HI within and around observed and simulated galaxy discs -- Comparing MeerKAT observations with mock data from TNG50 and FIRE-2

Abstract: Atomic hydrogen (HI) is an ideal tracer of gas flows in and around galaxies, and it is uniquely observable in the nearby Universe. Here we make use of wide-field (~1 square degree), spatially resolved (down to 22"), high-sensitivity (~$10^{18}$ cm$^{-2}$) HI observations of 5 nearby galaxies with stellar mass of $5\times10^{10}$ M$_\odot$, taken with the MeerKAT radio telescope. Four of these were observed as part of the MHONGOOSE survey. We characterise their main HI properties and compare these with synthetic HI data from a sample of 25 similarly massive star-forming galaxies from the TNG50 (20) and FIRE-2 (5) suites of cosmological hydrodynamical simulations.
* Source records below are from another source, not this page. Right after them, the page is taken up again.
Lysine biosynthesis in Cutibacterium acnes KPA171202
Subsystem of 267747.3 (emmamglass/PATHGENN), a genome-scale metabolic model of Cutibacterium acnes KPA171202. It holds 10 reactions and 18 genes.
The model file names no subsystems; reactions are grouped by the subsystem or pathway that their identifiers have in BiGG, VMH, KEGG or MetaCyc.

1. N-Succinyl-LL-2,6-diaminoheptanedioate amidohydrolase, EC 3.5.1.18
   N-Succinyl-L-2,6-diaminopimelate + H2O ⇌ LL-2,6-Diaminopimelate + Succinate  (cytosol)
   Genes: sagi:MSA_17660 or pac:PPA0636 or hgi:ABY42_18025

2. DAPE, EC 5.1.1.7
   LL-2,6-Diaminopimelate ⇌ meso-2,6-Diaminopimelate  (cytosol)
   Genes: pac:PPA1020

3. Udp-N-Acetylmuramoyl-L-Alanyl-D-Glutamate:(L)-Meso-2,6-Diaminoheptanedioate Gamma-Ligase (Adp-Forming), EC 6.3.2.13
   meso-2,6-Diaminopimelate + UDP-N-acetylmuramoyl-L-alanyl-D-glutamate + ATP → UDP-N-acetylmuramoyl-L-alanyl-D-gamma-glutamyl-meso-2-6-diaminopimelate + ADP + Phosphate + H+  (cytosol)
   Genes: pac:PPA0753 or smur:BWP33_05770 or mll:B1R94_11220

4. UDP-N-acetylmuramoyl-L-alanyl-D-glutamyl-meso-2,6-diaminopimeloyl-D-alanyl-D-alanine synthetase, EC 6.3.2.10, 6.3.2.15
   Ala-Ala + ATP + UDP-N-acetylmuramoyl-L-alanyl-D-gamma-glutamyl-meso-2-6-diaminopimelate ⇌ UDP-N-acetylmuramoyl-L-alanyl-D-glutamyl-6-carboxy-L-lysyl-D-alanyl- D-alanine + ADP + Phosphate + H+  (cytosol)
   Genes: pac:PPA0754 or net:Neut_0907

5. DAP-decarboxylase, EC 4.1.1.20
   H+ + meso-2,6-Diaminopimelate → CO2 + L-Lysine  (cytosol)
   Genes: pac:PPA1259 or odi:ODI_R2449

6. 2-Aminoadipic Aminotransferase, EC 2.6.1.39
   L-2-Aminoadipate + 2-Oxoglutarate ⇌ 2-Oxoadipate + L-Glutamate  (cytosol)
   Genes: sci:B446_21065 or pak:HMPREF0675_5416 or dgi:Desgi_0526 or dze:Dd1591_4054

7. N-Succinyl-L-2,6-Diaminoheptanedioate:2-Oxoglutarate Amino-Transferase, EC 2.6.1.17
   2-Oxoglutarate + N-Succinyl-L-2,6-diaminopimelate ⇌ N-Succinyl-L-2-amino-6-oxopimelate + L-Glutamate  (cytosol)
   Genes: pac:PPA1347

8. Succinyl-Coa:2,3,4,5-Tetrahydropyridine-2,6-Dicarboxylate N-Succinyltransferase, EC 2.3.1.117
   H2O + Succinyl-CoA + tetrahydrodipicolinate ⇌ N-Succinyl-L-2-amino-6-oxopimelate + CoA  (cytosol)
   Genes: pac:PPA0630

9. (S)-2,3,4,5-tetrahydropyridine-2,6-dicarboxylate:NAD(P)+ oxidoreductase, EC 1.3.1.26
   tetrahydrodipicolinate + NAD ⇌ Dihydrodipicolinate + NADH + H+  (cytosol)
   Genes: pac:PPA1470

10. (S)-2,3,4,5-tetrahydropyridine-2,6-dicarboxylate:NAD(P)+ oxidoreductase, EC 1.3.1.26
   NADP + tetrahydrodipicolinate ⇌ NADPH + H+ + Dihydrodipicolinate  (cytosol)
   Genes: pac:PPA1470
Chalmers_halov2 (helloftroy/PhD-Programs): heme b biosynthesis II (anaerobic)
Organism: an organism or community that the file does not name
3 reactions and 4 genes.
The model file names no subsystems; reactions are grouped by the subsystem or pathway that their identifiers have in BiGG, VMH, KEGG or MetaCyc.

1. Uroporphyrinogen decarboxylase (uroporphyrinogen III)
   4 H+ + Uroporphyrinogen III => 4 CO2 + Coproporphyrinogen III  (cytosol)
   Genes: TD01GL003637

2. Oxygen Independent coproporphyrinogen-III oxidase
   Coproporphyrinogen III + 2 S-Adenosyl-L-methionine => 2 CO2 + 2 5'-Deoxyadenosine + 2 L-Methionine + Protoporphyrinogen IX  (cytosol)
   Genes: TD01GL003810 or TD01GL003044

3. Ferrochelatase
   Fe2+ + Protoporphyrin => Protoheme + 2 H+  (cytosol)
   Genes: TD01GL002646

Globally, the simulated systems have HI and molecular hydrogen (H$_2$) masses in good agreement with the observations, but only when the H$_2$ recipe of Blitz & Rosolowsky (2006) is employed. The other recipes that we tested overestimate the H$_2$-to-HI mass fraction by up to an order of magnitude. On a local scale, we find two main discrepancies between observed and simulated data. First, the simulated galaxies show a more irregular HI morphology than the observed ones due to the presence of HI with column density $<10^{20}$ cm$^{-2}$ up to ~100 kpc from the galaxy centre, in spite of the fact that they inhabit more isolated environments than the observed targets. Second, the simulated galaxies and in particular those from the FIRE-2 suite, feature more complex and overall broader HI line profiles than the observed ones. We interpret this as being due to the combined effect of stellar feedback and gas accretion, which lead to a large-scale gas circulation that is more vigorous than in the observed galaxies. Our results indicate that, with respect to the simulations, gentler processes of gas inflows and outflows are at work in the nearby Universe, leading to more regular and less turbulent HI discs.